(Beginning of Source material)

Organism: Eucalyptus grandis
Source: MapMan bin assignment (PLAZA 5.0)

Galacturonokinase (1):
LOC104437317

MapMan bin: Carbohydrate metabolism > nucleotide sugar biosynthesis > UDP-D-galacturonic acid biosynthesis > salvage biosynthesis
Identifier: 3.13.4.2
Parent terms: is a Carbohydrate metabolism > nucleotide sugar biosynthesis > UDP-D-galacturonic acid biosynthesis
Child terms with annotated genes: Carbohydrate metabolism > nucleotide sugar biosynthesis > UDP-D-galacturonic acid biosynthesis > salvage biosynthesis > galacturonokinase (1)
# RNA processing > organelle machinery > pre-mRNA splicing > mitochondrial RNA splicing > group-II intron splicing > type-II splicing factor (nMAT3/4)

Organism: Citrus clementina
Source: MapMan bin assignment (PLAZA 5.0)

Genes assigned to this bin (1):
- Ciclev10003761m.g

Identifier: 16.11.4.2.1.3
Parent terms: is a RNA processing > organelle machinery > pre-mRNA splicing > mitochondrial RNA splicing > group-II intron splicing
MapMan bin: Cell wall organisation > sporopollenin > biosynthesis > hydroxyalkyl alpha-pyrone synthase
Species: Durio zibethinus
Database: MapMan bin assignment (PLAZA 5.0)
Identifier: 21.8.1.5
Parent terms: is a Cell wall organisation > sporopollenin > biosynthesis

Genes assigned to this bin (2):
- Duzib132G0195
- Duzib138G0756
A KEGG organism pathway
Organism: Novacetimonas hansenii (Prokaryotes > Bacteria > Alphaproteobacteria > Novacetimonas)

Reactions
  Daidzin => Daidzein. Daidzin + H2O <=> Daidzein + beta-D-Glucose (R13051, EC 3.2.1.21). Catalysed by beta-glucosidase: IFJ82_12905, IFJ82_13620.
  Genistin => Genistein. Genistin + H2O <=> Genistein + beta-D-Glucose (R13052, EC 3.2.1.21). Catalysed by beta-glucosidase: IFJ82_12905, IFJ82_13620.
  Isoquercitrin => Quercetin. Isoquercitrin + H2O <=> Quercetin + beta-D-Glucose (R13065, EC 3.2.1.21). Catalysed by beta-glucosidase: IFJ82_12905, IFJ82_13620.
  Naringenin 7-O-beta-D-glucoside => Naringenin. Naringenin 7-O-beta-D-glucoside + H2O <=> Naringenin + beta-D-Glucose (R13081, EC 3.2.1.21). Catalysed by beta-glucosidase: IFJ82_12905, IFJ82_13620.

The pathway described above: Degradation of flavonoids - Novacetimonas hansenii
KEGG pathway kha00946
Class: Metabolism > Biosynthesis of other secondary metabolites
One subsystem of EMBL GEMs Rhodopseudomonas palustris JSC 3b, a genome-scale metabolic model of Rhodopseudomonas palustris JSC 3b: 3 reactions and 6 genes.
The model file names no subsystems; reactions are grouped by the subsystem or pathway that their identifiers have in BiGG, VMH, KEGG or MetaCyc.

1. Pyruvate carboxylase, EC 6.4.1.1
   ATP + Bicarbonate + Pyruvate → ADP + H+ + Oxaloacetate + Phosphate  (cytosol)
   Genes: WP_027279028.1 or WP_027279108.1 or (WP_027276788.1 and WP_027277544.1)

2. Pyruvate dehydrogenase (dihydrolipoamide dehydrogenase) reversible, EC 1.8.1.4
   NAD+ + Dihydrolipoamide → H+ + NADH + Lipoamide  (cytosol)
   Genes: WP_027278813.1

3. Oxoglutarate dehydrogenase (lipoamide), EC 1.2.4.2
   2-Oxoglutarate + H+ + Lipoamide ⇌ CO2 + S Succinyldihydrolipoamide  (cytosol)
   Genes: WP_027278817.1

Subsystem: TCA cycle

(End of Source material)

Repeat the material above in full. Change no word.

### Task result
Organism: Eucalyptus grandis
Source: MapMan bin assignment (PLAZA 5.0)

Galacturonokinase (1):
LOC104437317

MapMan bin: Carbohydrate metabolism > nucleotide sugar biosynthesis > UDP-D-galacturonic acid biosynthesis > salvage biosynthesis
Identifier: 3.13.4.2
Parent terms: is a Carbohydrate metabolism > nucleotide sugar biosynthesis > UDP-D-galacturonic acid biosynthesis
Child terms with annotated genes: Carbohydrate metabolism > nucleotide sugar biosynthesis > UDP-D-galacturonic acid biosynthesis > salvage biosynthesis > galacturonokinase (1)
# RNA processing > organelle machinery > pre-mRNA splicing > mitochondrial RNA splicing > group-II intron splicing > type-II splicing factor (nMAT3/4)

Organism: Citrus clementina
Source: MapMan bin assignment (PLAZA 5.0)

Genes assigned to this bin (1):
- Ciclev10003761m.g

Identifier: 16.11.4.2.1.3
Parent terms: is a RNA processing > organelle machinery > pre-mRNA splicing > mitochondrial RNA splicing > group-II intron splicing
MapMan bin: Cell wall organisation > sporopollenin > biosynthesis > hydroxyalkyl alpha-pyrone synthase
Species: Durio zibethinus
Database: MapMan bin assignment (PLAZA 5.0)
Identifier: 21.8.1.5
Parent terms: is a Cell wall organisation > sporopollenin > biosynthesis

Genes assigned to this bin (2):
- Duzib132G0195
- Duzib138G0756
A KEGG organism pathway
Organism: Novacetimonas hansenii (Prokaryotes > Bacteria > Alphaproteobacteria > Novacetimonas)

Reactions
  Daidzin => Daidzein. Daidzin + H2O <=> Daidzein + beta-D-Glucose (R13051, EC 3.2.1.21). Catalysed by beta-glucosidase: IFJ82_12905, IFJ82_13620.
  Genistin => Genistein. Genistin + H2O <=> Genistein + beta-D-Glucose (R13052, EC 3.2.1.21). Catalysed by beta-glucosidase: IFJ82_12905, IFJ82_13620.
  Isoquercitrin => Quercetin. Isoquercitrin + H2O <=> Quercetin + beta-D-Glucose (R13065, EC 3.2.1.21). Catalysed by beta-glucosidase: IFJ82_12905, IFJ82_13620.
  Naringenin 7-O-beta-D-glucoside => Naringenin. Naringenin 7-O-beta-D-glucoside + H2O <=> Naringenin + beta-D-Glucose (R13081, EC 3.2.1.21). Catalysed by beta-glucosidase: IFJ82_12905, IFJ82_13620.

The pathway described above: Degradation of flavonoids - Novacetimonas hansenii
KEGG pathway kha00946
Class: Metabolism > Biosynthesis of other secondary metabolites
One subsystem of EMBL GEMs Rhodopseudomonas palustris JSC 3b, a genome-scale metabolic model of Rhodopseudomonas palustris JSC 3b: 3 reactions and 6 genes.
The model file names no subsystems; reactions are grouped by the subsystem or pathway that their identifiers have in BiGG, VMH, KEGG or MetaCyc.

1. Pyruvate carboxylase, EC 6.4.1.1
   ATP + Bicarbonate + Pyruvate → ADP + H+ + Oxaloacetate + Phosphate  (cytosol)
   Genes: WP_027279028.1 or WP_027279108.1 or (WP_027276788.1 and WP_027277544.1)

2. Pyruvate dehydrogenase (dihydrolipoamide dehydrogenase) reversible, EC 1.8.1.4
   NAD+ + Dihydrolipoamide → H+ + NADH + Lipoamide  (cytosol)
   Genes: WP_027278813.1

3. Oxoglutarate dehydrogenase (lipoamide), EC 1.2.4.2
   2-Oxoglutarate + H+ + Lipoamide ⇌ CO2 + S Succinyldihydrolipoamide  (cytosol)
   Genes: WP_027278817.1

Subsystem: TCA cycle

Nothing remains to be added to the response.